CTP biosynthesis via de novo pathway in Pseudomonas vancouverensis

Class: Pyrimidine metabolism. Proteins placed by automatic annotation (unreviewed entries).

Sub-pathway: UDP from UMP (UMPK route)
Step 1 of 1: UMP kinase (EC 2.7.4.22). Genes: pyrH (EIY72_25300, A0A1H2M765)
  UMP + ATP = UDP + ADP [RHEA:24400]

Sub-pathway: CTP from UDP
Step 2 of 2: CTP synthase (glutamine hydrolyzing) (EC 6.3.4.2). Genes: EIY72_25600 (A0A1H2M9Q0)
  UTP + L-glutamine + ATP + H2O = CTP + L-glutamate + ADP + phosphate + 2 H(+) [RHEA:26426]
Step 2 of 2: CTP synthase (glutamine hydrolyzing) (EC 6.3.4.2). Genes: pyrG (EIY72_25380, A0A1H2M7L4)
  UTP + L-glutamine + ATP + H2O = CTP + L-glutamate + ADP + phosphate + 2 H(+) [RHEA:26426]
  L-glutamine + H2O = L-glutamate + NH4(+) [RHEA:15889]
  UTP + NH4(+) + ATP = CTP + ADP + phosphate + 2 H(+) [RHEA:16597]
--
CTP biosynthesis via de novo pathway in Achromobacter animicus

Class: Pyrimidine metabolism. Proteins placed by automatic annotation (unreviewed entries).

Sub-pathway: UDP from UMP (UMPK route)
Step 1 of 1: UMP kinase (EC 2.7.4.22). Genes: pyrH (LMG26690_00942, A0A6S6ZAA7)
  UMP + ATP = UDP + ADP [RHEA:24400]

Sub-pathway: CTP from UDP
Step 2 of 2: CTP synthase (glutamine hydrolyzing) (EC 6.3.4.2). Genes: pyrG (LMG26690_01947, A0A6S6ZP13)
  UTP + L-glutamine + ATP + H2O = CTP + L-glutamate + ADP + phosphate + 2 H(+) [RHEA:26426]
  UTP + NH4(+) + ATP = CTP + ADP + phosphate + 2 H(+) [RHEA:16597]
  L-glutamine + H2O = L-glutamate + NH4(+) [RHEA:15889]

Problem statement: For an answer, give a copy of every line in the listing that holds the word "novo".

Problem solution:
CTP biosynthesis via de novo pathway in Pseudomonas vancouverensis
CTP biosynthesis via de novo pathway in Achromobacter animicus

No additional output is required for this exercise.